Tableau is a software that has combined capabilities for data mining, data analysis, data visualization, data science, and business intelligence. The beauty of this software lies in its ability to allow users to analyze big volumes of complex data with just a few clicks on a simple to use graphical user interface. It aids in analyzing and presenting the convoluted data in the most simplified yet impressive visual data stories that can be understood by a wider audience. Thus, it can enables the users to make informed business decisions and convey them to the others.

As with any data platform, Tableau also has its own terminology. Some of the terms are common to any data tool while some are specific to Tableau. In the following sections we will talk about the jargons used in Tableau.

Data Source - As the name suggests, the data source refers to any origin of the data to be extracted by Tableau for analysis. The data sources in Tableau can be classified into the following four types,

1). Files- The data is stored in files that can be text files or excel spreadsheets or comma separated values files

2). Relational Databases - The data is stored in structured databases such as Oracle and SQL Server

3). Cloud Databases - The data is stored in one of the cloud platforms like Amazon Web Services and Microsoft Azure SQL

4). Open Database Connectivity (OBDC) - The ODBC allows access to the data that has been stored in formats that do not fall in the above three categories. Thus, OBDC is a standard applications programming interface that can be used to connect to various database management systems

Fig 1. Various data sources that can be explored using Tableau [1]

Data Field - Whenever a dataset is imported into Tableau it may have one or more tables. Each table in turn may have one or more columns or data fields that can be have different data types. In the Tableau each data field is specified as either a dimension or a measure (discussed later).

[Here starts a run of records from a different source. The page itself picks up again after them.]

Pentose phosphate pathway in an organism or community that the file does not name
Subsystem of iCTH669 (Wheaties91/ctherm_tsacch_coculture), a genome-scale metabolic model of an organism or community that the file does not name. It holds 5 reactions and 7 genes.
The model file names no subsystems; reactions are grouped by the subsystem or pathway that their identifiers have in BiGG, VMH, KEGG or MetaCyc.

reaction | equation | compartment | EC | gene rule | PMID
TKT1: Transketolase | Glyceraldehyde3 phosphate c + Sedoheptulose7 phosphate c <-> ribose 5 phosphate c + D Xylulose5 phosphate c | cytosol | 2.2.1.1 | GenBank_Transketolase_domain__containing_protein_Clo1313_0074 or GenBank_Transketolase_domain__containing_protein_Clo1313_0075 or GenBank_Transketolase_domain__containing_protein_Clo1313_0295 or GenBank_Transketolase_central_region_Clo1313_0296 | -
RPI: Ribose-5-phosphate isomerase | ribose 5 phosphate c <-> D Ribulose 5 phosphate c | cytosol | 5.3.1.6 | GenBank_sugar__phosphate_isomerase,_RpiB/LacA/LacB_family_Clo1313_0184 | -
RPE: Ribulose 5-phosphate 3-epimerase | D Ribulose 5 phosphate c <-> D Xylulose5 phosphate c | cytosol | 5.1.3.1 | GenBank_ribulose__phosphate_3__epimerase_Clo1313_1661 | -
TKT2: Transketolase | D fructose 6 phosphate c + Glyceraldehyde3 phosphate c <-> D Erythrose4 phosphate c + D Xylulose5 phosphate c | cytosol | 2.2.1.1 | GenBank_Transketolase_domain__containing_protein_Clo1313_0074 or GenBank_Transketolase_domain__containing_protein_Clo1313_0075 or GenBank_Transketolase_domain__containing_protein_Clo1313_0295 or GenBank_Transketolase_central_region_Clo1313_0296 | -
FBA3: Sedoheptulose 1,7-bisphosphate D-glyceraldehyde-3-phosphate-lyase | Sedoheptulose 1 7 bisphosphate c <-> Glycerone phosphate c + D Erythrose4 phosphate c | cytosol | 4.1.2.13 | GenBank_fructose__1,6__bisphosphate_aldolase,_class_II_Clo1313_1875 | -

Genes: GenBank_sugar__phosphate_isomerase,_RpiB/LacA/LacB_family_Clo1313_0184, GenBank_ribulose__phosphate_3__epimerase_Clo1313_1661, GenBank_Transketolase_domain__containing_protein_Clo1313_0074, GenBank_Transketolase_domain__containing_protein_Clo1313_0075, GenBank_Transketolase_domain__containing_protein_Clo1313_0295, GenBank_Transketolase_central_region_Clo1313_0296, GenBank_fructose__1,6__bisphosphate_aldolase,_class_II_Clo1313_1875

Fig 2. Data Fields in Tableau [2]

Data Types - Data type is used to constrain the set of possible values that a variable or a data item can take and the kind of programming operations that can be performed on it. It is used to show whether the particular data field is a number or boolean or a string. Each of the data fields in the data pane has an icon on top that shows the data type stored in that field. The different types of data included in Tableau are as follows:

1). Text or String

2). Data and Time Value

3). Numerical Value

4). Boolean Value

5). Geographical Value

6). Cluster Groups

Fig 3. Data Types in Tableau with the Icons [3]

Dimensions and Measures - In Tableau the data fields are classifies as either measure or dimension. A dimension is the field that contains non-numeric data or data that cannot be used to compute a mathematical expression. Thus, the data like month, name, state, and product category are examples of dimensions. Usually the dimensions are string data type. In Tableau the dimensions are represented as blue pills in the view pane.

In contrast, measure are numerical type data fields. These measures contain data like age, value, cost, profit, and blood pressure. The measures can be used in mathematical expression to obtain new numbers that are measures and may give another piece of information. In Tableau the measures are represented as green pills in the view pane.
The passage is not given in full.